# WHAT YOU NEED TO DO
Search the entries below for the string "additional" and copy the lines that hold it.
*** DATA FOR THE TASK Section Begins ***
Paper: PMC2999557
Source: Rummagene, which extracts columns of genes from supplementary tables. Genes are given as human symbols even where the study used another organism, and not in the table's order.

Column: pone.0015082.s014.xls-ZNF274_GeneInfo_M13_M11_M1-Gene_Symbol
Caption: Supplementary **Table S4**  ZNF274 motif distribution.(XLS)  Click here for additional data file
Genes (213): PHLPP1 PRY PCDHA1 ZNF184 ZNF624 ZNF793 ZNF354C ZNF823 IGF1R ZNF14 ZNF268 ZNF81 ZNF239 ZFP82 ZNF426 ZNF436 ZNF680 TPTE ITSN1 NAT1 GC SCCPDH ZNF287 ZNF141 MRPS17 GPR39 ZNF441 ZNF140 NEK4 ZNF117 ZFP14 ZNF483 ZNF558 ZNF529 SOX5 SLC6A8 ZNF674 ZNF559 IMMP2L ZNF610 CREBL2 ZNF329 ZNF30 SOX6 ZNF721 ZNF2 RPSA ZNF254 ZNF577 ZNF595 ZNF41 ZNF782 ZFP3 TMPRSS4 OOSP2 RBFOX2 ZNF613 ZNF570 ZNF557 ZNF195 ZNF485 LSM14B ZNF695 ZNF732 TRIM41 ZNF471 TRIO ZNF84 CELF2 ZNF10 ZNF479 ZNF665 ZNF510 ZNF669 ZNF554 GSS ZNF157 ZNF146 MAP4K5 ZNF416 ZNF569 RSPRY1 GORASP2 RPS6KC1 ZNF501 KRABD5 USP29 CTDP1 ZNF454 CHST9 ZNF566 ZNF547 ZNF253 ZNF182 ZNF578 ZFP37 KIAA1614 ZNF667 FAM178B ZNF836 ZNF274 ZNF383 ZNF180 ZNF283 ZNF83 ZNF263 ZNF273 ZNF12 MTM1 ZNF93 FNDC3A ZNF177 GRM4 ZNF572 ZNF546 ZFP1 ZNF267 ZNF461 NAA11 ZNF300 ZNF354B ZNF728 ZNF780B ZNF808 MYO16 ZNF599 ZNF846 ZNF649 ZNF331 ZNF43 GNPAT ZNF737 ACRBP ZNF502 ZNF23 ZNF7 ZNF605 UXS1 WNT7A STT3B ZNF699 ZNF615 RAB3GAP2 ZNF678 ZNF251 ZNF878 MAPK9 GLRX3 ZNF420 THNSL2 ZNF709 ZNF391 SHH AHSP ZNF677 OR1L4 ZNF841 ZNF345 ANKIB1 CDK6 ZNF606 ZNF26 ZNF544 ZNF493 ZNF136 ZNF175 ZNF248 GTPBP10 SPATA31H1 SNRPN ZNF260 ZNF404 ZFP69 SPRY3 ARHGAP30 ZNF560 ZNF616 ZNF99 ZNF397 ZNF583 IL1R1 ZNF208 ZNF124 NR2E3 ZNF573 ZNF514 ZNF107 HDAC9 ZNF90 ZNF333 SEMA4B ZNF79 DEFB115 MICB ZNF679 ZNF354A ZFP69B ELMO1 ZNF44 ZNF98 ZSCAN18 ZNF670 ZNF57 PCDHB15 ZFP2 ZNF630 ZKSCAN7 ZNF442 ZNF567 ZNF717 ZNF470 CNTN5 ZNF596

Column: pone.0015082.s016.xls-target_genes-top10_H3K9me3_SETDB1_overlap
Caption: Supplementary **Table S6**  A list of the target genes for the top 10% of the H3K9me3 peaks either containing SETDB1 peaks or not having a SETDB1 peak. Also shown is the GO ontology analysis for biological process for those target genes.(XLS)  Click here for additional data file
Genes (263): DBNDD2 TMEM44 MYT1 ZSCAN30 COL18A1 WDR86 ZNF557 LBP LPGAT1 SAYSD1 MRPS33 ZNF394 ADAMTS14 TMEM89 MBOAT2 PPCDC ZNF558 MCAM PLAT MTRES1 ZNF433 SDR9C7 CYREN ZNF776 ABHD2 BAX NDUFA10 BCL7A HBS1L PPARD CNOT8 NLN ENG ZNF709 DSTYK GPRIN1 ZNF7 KLHDC4 SRSF4 TAF4 ZNF333 SUMO3 UCK1 ZNF77 LRRC20 ZNF300 AGPAT3 OPA1 AAMDC PRKAR1B FBXO47 THEM4 ZNF614 ZNF595 SDE2 TBL1XR1 LIME1 CBR1 EN1 GPR22 NFX1 PRSS21 ZNF35 KIAA1143 KATNBL1 SDHAF3 DOK2 ZNF792 GSDMC DLG5 ZSCAN32 ROPN1L PHACTR2 ATXN2L CD2 MRPS12 CHFR ZNF12 GDNF ZNF623 NUP210 DTL CIROZ EPM2AIP1 FAAH CHD2 ZNF707 KIAA0319L IL1R1 CCR4 RESF1 TTC22 SMYD3 PARP12 NFATC1 ZFP69 TXNDC2 CNKSR3 MIER2 CHRNA4 ZNF16 CIBAR2 POLR1A ZGPAT SEC14L1 ZNF763 ABCC1 LRRC8D WNT7A CELF5 NOS3 PAK2 ZNF710 IQGAP1 IRF8 CUX1 MYO15A AQP9 PLA2G12B GALNT2 SMAD6 ZNF274 PHETA1 CMPK2 ASS1 TSPAN10 BMP7 TACC3 PTBP3 ZNF480 P2RY1 ZBED8L APPBP2 DEK PDE6B UPF1 GALNT9 ADCY3 EXPH5 CPD POGZ SYF2 ZNF331 WDR59 PRKCZ UBE3D ZNF695 TWSG1 CEACAM7 ZNF555 MTHFD2L ZNF32 SCGB1C1 DLK2 XYLB OLA1 ZNF174 ZNF134 PGBD5 FAM221A RNF217 MAP3K4 ZNF121 ACVR2B CDH23 ZNF556 FBXO17 ATMIN LINGO3 RPAP3 STOX1 NDUFAF2 KCNQ4 GSE1 ZNF442 NT5C3A ZNF613 DEGS2 MICU1 CHD5 ZNF239 WDR18 RAB40B IL6 MEST OBSCN ZNF583 TMEM243 QTMAN TMT1A ARF1 DESI2 COMMD5 MCM3AP SYNJ2 FSD1L PIK3CB SYTL3 TSNARE1 B3GNT2 MAPK8 GLI2 AFG2A GORASP2 FAM171A1 DKKL1 ZNF750 RPL41 ZNF3 LCN15 TXNL4B DDR1 ZFP69B ORC5 NCOA1 SCLY CRYGN ZSCAN31 TCF25 MOCS1 ZNF669 TUBB6 GPR137B CLSTN1 SLC25A23 FN3K ZNF436 USP48 ETFA ZSWIM5 ALDH1A2 ZNF84 EDN2 AGPAT4 STAM2 LYPLA1 FAM184A MSH6 ATF7IP2 DPF1 EHMT1 CCL24 NRF1 PHTF2 BTBD1 ZNF260 TUT4 AP1M1 REEP3 MS4A6A C6orf62 MILR1 ZNF791 GALNT17 C1orf159 CBFA2T3 CNR2 ZNF69 IYD INTU NOTCH3 RMI2 ZNF501

Column: pone.0015082.s016.xls-target_genes-top10_H3K9me3_noSETDB1
Genes (837): SPATC1L SUPT3H ZFR ITPR2 MAN1B1 ATRNL1 MAD1L1 PLOD1 ZDHHC8 ZNF264 CHLSN MN1 TANC1 NXPH2 AURKC BMS1 LPAR1 NPAT KCNJ15 CDH4 DHTKD1 MTFMT EXOC2 CD55 UHRF2 ANKRD45 MRPS30 CYTH4 P2RX2 CNTN4 H2BC11 CPT2 GIPC3 PMF1 H2AC16 CERS4 CATSPERE MATN1 ARMC12 SEMA3D DAGLB PSMD14 SLC26A4 ELMOD3 MTRR ANKHD1-EIF4EBP3 NLRP7 SLC6A19 GNA15 GPR37 PPIL2 ARHGAP12 ACTRT3 CTNNA3 CALN1 SLC7A10 ZSCAN2 ZNF804B CREB3L2 CHCHD4 NUF2 TMEM130 ACTN4 SNX16 MKNK2 GALC TTYH1 LMBRD2 RNF126 ZMYND12 NOL4 LHX1 EDN3 PPFIA2 SUN1 KRT25 ABCA6 TMED1 UNC5B PBX1 PEG10 RRM2 TNFSF12-TNFSF13 CARTPT DSCAM BIN3 MCCC2 TRIM71 RHBDL2 LRRC4C PLCB1 FAT3 BCR SMARCC1 FBXO21 BICRA NRIP3 TSPAN15 EPHA8 TPPP TP53 CYP26C1 EIF3H CDH8 COMP ARID3A ABR MACROD1 KLHL20 HID1 NUDT19 WFDC1 CCNP GRIFIN RND3 CFAP74 ARHGEF18 ZNF195 BTNL9 CEACAM16 MAL2 CCDC172 DRGX SLC38A8 ATP11A FAM187B MAGI3 MUC2 CC2D1A PRSS38 EEF1A2 TBC1D14 GRK4 C3 RAB36 WDR64 CSMD1 ZNF550 UBE2C TTC39A TMEM86B RSPH14 EYS DIO3 TRPM2 FOLR3 RYR1 MITF BCAT1 RIPPLY3 PARP1 PCED1B CLDN22 GPC6 TANGO2 KCNV1 C6orf141 CLMB SDR42E1 DPP6 CTNNBIP1 OPRL1 NNAT TPCN1 HSPA13 NRCAM TRIM15 ANO8 TLK2 PIAS1 B4GALT6 ADAMTSL5 SRRM2 GET3 RGS4 CDC27 SRPK1 CA10 ZNF124 OR1C1 CDH12 CBL LRFN2 ZNF197 ZBTB16 COLEC11 ERG SNX20 RBP7 ESS2 CAMK1D GRAMD1A TSNAX CNTN6 DLG2 GRIK1 CYYR1 SPEF2 RTN4R PPP1R9A KCNT1 SLC13A1 CPNE7 ADRA2C LHFPL6 AQP4 NEK2 SLC16A9 FOXN1 TPTE NCOA3 SYMPK NUP214 MMD2 KRIT1 FIBCD1 ZNF549 HSPG2 TAS2R40 PCP4L1 SV2C UNC45B CLTCL1 PTPDC1 HDGFL1 RFC3 NET1 C2CD5 CDH18 GDF1 ANKRD12 TSPEAR DUSP19 SLC36A1 HBE1 FBXL18 RREB1 TNKS TAS2R16 PKP3 ZZZ3 UBE3D KCNH8 SP5 COL6A2 ZBP1 PAPSS1 EEF2K YDJC C6 MAN2B2 CPA5 HIRA ADCY7 TNNI3K OR4N5 BCL2L11 MAST1 ANKRD11 RSU1 TBR1 CDHR2 NHSL1 HGH1 RNF217 DMAC2 IFITM3 JRKL EIF4G3 KDM7A C21orf91 IRX4 TMCO5A GMPR IRS4 NR4A2 RYR2 YJU2 CISD2 TERB2 FBXO10 RGS18 BAIAP3 ZNF804A SMN1 FZD2 PTBP1 GRM8 SPNS3 H3C7 MUC5AC PIK3R1 LSP1 GATAD2A ANKH HSF2BP CD300LB MCUR1 SCYL3 LZTR1 SEC14L5 ULBP1 AIF1L LAMC3 FLYWCH2 OR4K2 LRBA CRISPLD2 FAM227B ZDHHC7 SLC41A3 STXBP5 MATK CPT1A FAM120B PRKCA CAMK2B EXOC4 RBAK LYPD5 MSANTD3 KIF13A CCR6 MEGF8 LRRN1 CRYZ KIF2B SDF2L1 MDGA1 ENOX1 DOCK6 SPRY1 SGMS1 FAM117B CHODL CDH2 ADGRB1 RALYL MMP7 PTPRN2 PBRM1 NELL2 NRG3 SLC22A1 IPO7 ELOVL3 ZFAND6 LRRK2 CLIP2 SLC38A4 AKR1B1 SLC44A5 PDE9A IL18R1 WDR27 DHX35 EIF2AK4 ARHGEF7 PLA2G4E MISP TEC ERGIC2 C6orf118 GPD2 ATXN7L1 H4C6 VSTM1 GNAZ FAM178B PI4KA ZNF324B DGKH B3GALT1 FA2H CABLES1 TULP1 ZBTB43 PITX2 ZC3H12D MTIF3 THAP7 N4BP1 CDH22 KIAA1671 YPEL1 CEP89 PRR18 EIF5A2 NIBAN2 CEP44 MAB21L2 ATP5MC3 SUFU SLC25A24 ZNF638 LPIN1 KCNH1 RGS21 FOXJ3 PSKH2 NUFIP1 PRR4 ACTBL2 REDIC1 AKT1 ANKRD7 LY6K SETD2 GRID1 NEDD4L S100B SPIRE2 RGS12 KRTAP8-1 TAF1B DGCR6L DNAI2 PIAS4 TMEM131 SELENBP1 SYT2 AHR UACA DMRTB1 GSK3B TM9SF2 SEC16B OTX1 SIM2 FERD3L TMEM65 MBNL1 PRXL2A RBSN TBX1 CDC73 ZNF721 OR4C45 ZNF587 ZNF689 SP3 FMN2 PRKG1 CHST9 DDRGK1 CX3CR1 CNGB1 STXBP3 OCLN AP3M2 NTSR2 SLC22A11 GHITM KIAA1328 ERCC8 ZP4 ACTL8 EXOSC2 ZIM2 RNF130 CSNK1G3 RNF169 CSNK1D B3GALT2 PRODH2 PHF2 SLC7A5 KLF15 POTEA GPC3 MLLT10 USP49 TTC3 MORN1 RFLNA DOK1 GRM3 CPLANE1 RNF187 PRSS16 DNAJB9 TFAP2A FHIP2A CELF3 OTOL1 RUNDC3B CUX2 PSMD11 GNB1L GPC1 GP1BB FIGN ZNF136 GALNT5 POGK HMCN1 ASIC2 DUXA ABL1 VTI1A KIRREL3 GSTK1 RASGEF1A DMXL2 AKAP11 CCDC18 GCK NUDT14 HPN H3C11 S100A4 ZNF263 AIG1 TAF4B XKR5 ZNF521 ADAM18 SORCS2 RPP30 TOP3B DGLUCY COG5 IGH KCND2 MED15 ARMC6 SLC39A10 ATP2A3 ARPC1A PPP1R3A KIAA1755 ZNF766 ADRA2B ZNF554 PRRX2 NUP35 AGPAT1 UNC13A ZNF678 HDIP1 EVC2 FBN1 UBA6 ZNF74 ALG10B PABPC4L LOX KLHL22 ZNF250 SRBD1 ZEB1 GCNT7 SLC25A4 SLC16A7 PID1 PTPN23 PDC C12orf42 MANEA DLGAP3 XIRP2 TRAPPC9 PHAX CDR2 PARN YBEY FAM174A TCAIM ZIC3 NOM1 PPP4R3B ARVCF ZNF253 THAP12 DHRS9 RAPGEF1 TMEM9 FRG2C H2BC14 CRKL ZAR1 GRHPR ZKSCAN5 RBMS3 ATP9B TSPAN17 ACAP2 LMTK1 PRKACA POLD3 STK4 DNAJA2 CNTNAP2 PLXDC2 ZNF787 SCARF2 NALF1 PPDPF AMOTL1 SPRY2 USP47 TLR5 LBR H3C1 ARHGEF10 ZNF107 TRMT10B ZNF670 OSR2 KCNK2 FAM43A BSG TBC1D5 CAMTA1 SPATS1 OR2A14 AGBL4 CDKN2AIP CPSF1 MUC3A FOXP2 SLC38A1 UBE2E2 TIE1 COX6A1 SH3PXD2B CR1 UBR4 PREX1 CCDC63 GRM7 ROCK1 PCMTD2 SLC35A3 NR5A2 LYN USP44 SLC25A1 SPNS1 CCDC174 NDUFAF2 TNFSF18 USP34 RNF220 THAP4 ZFP14 MROH9 FBN3 CDKN1C RHAG SLC22A3 SKI PLEKHF1 PPP3CB BCL2L13 CD14 OPN3 DHX32 ZNF467 THBS2 GRM4 MEGF6 CHRM3 LAMB1 ESYT2 FSIP2 MICAL2 ZNF320 KCNQ1 UBR3 PLD5 IRF4 UNCX KLHL23 EVX2 NPTX1 ZFYVE16 ARL6IP6 ISL2 DGCR8 FAM78A H2BC3 GAD1 AUP1 GPC5 THAP5 CYP26B1 AMPD3 BRSK2 DUSP4 CFAP90 KCNJ2 KIAA1217 TCP11 THEM6 WNT2B SMOC2 OR6F1 NKX2-5 KCNH7 ICOSLG PRDM8 UBE2S ENOSF1 PTN ZFPM2 CCDC73 ZBTB9 PTPRC PCBP3 KCNG2 B3GALT6 DLGAP1 NCAN PTGER4 SULT1B1 RAB12 ZSCAN22 CRAMP1 SNX32 ZNF570 TMPRSS9 GSC2 ZNF302 CTDP1 LIMD1 JAKMIP1 CYP46A1 HLA-B ARPP21 ZNF518B MAP4K3 CCDC178 TAS2R3 TMEM14B SHOX2 FAT4 ZNF544 CABLES2 CYP1A2 CHMP4B UBE2E3 PXT1 STPG2 CDKL2 EPPK1 ATAD2B GOLGA4 AIFM3 TBC1D22A SESN3 UBE2D2 PDE3A BOD1 CHRM2 ADARB2 URB1 SATB1 USP25 SLC6A8 ZNF454 P2RX6 PEX7 SLC43A2 CR1L RAB3GAP2 KIF7 EPB41L2 BMERB1 TPK1 ALG11 GBX1 RAB3B PPM1F SIPA1L3 SLC25A40 ZFYVE28 FBXW2 TJP1 KCNJ3 SPAG6 CPED1 TMC2 FCHSD2 MYEOV DYRK1B EYA2 FTCD ARL6IP1 OR2L13 GCM2 NRDC CPLX1 ZNF529 HORMAD1 RHOBTB1 DSC3 MAPK1 DLX1 PRDM1 STK3 CGAS BAGE5 SLC35D4 MRGPRD ALG10 ZFP41 PTDSS1 HINT1 SLC17A9 WASF3 ATG4B PCDH15 TBATA DUSP6 ATAD3B ACBD6 WSB1 NECTIN1 PLA2G4A CNR1 GNG7 ZNF283 IQUB SGCD PACRG PPP4R1 GPX4 SPRY3 SETD4 PIGP BTNL8 GLYAT ATP4A FAM8A1 MLXIPL CSRNP3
*** DATA FOR THE TASK Section Ends ***
# TASK RESULT
Caption: Supplementary **Table S4**  ZNF274 motif distribution.(XLS)  Click here for additional data file
Caption: Supplementary **Table S6**  A list of the target genes for the top 10% of the H3K9me3 peaks either containing SETDB1 peaks or not having a SETDB1 peak. Also shown is the GO ontology analysis for biological process for those target genes.(XLS)  Click here for additional data file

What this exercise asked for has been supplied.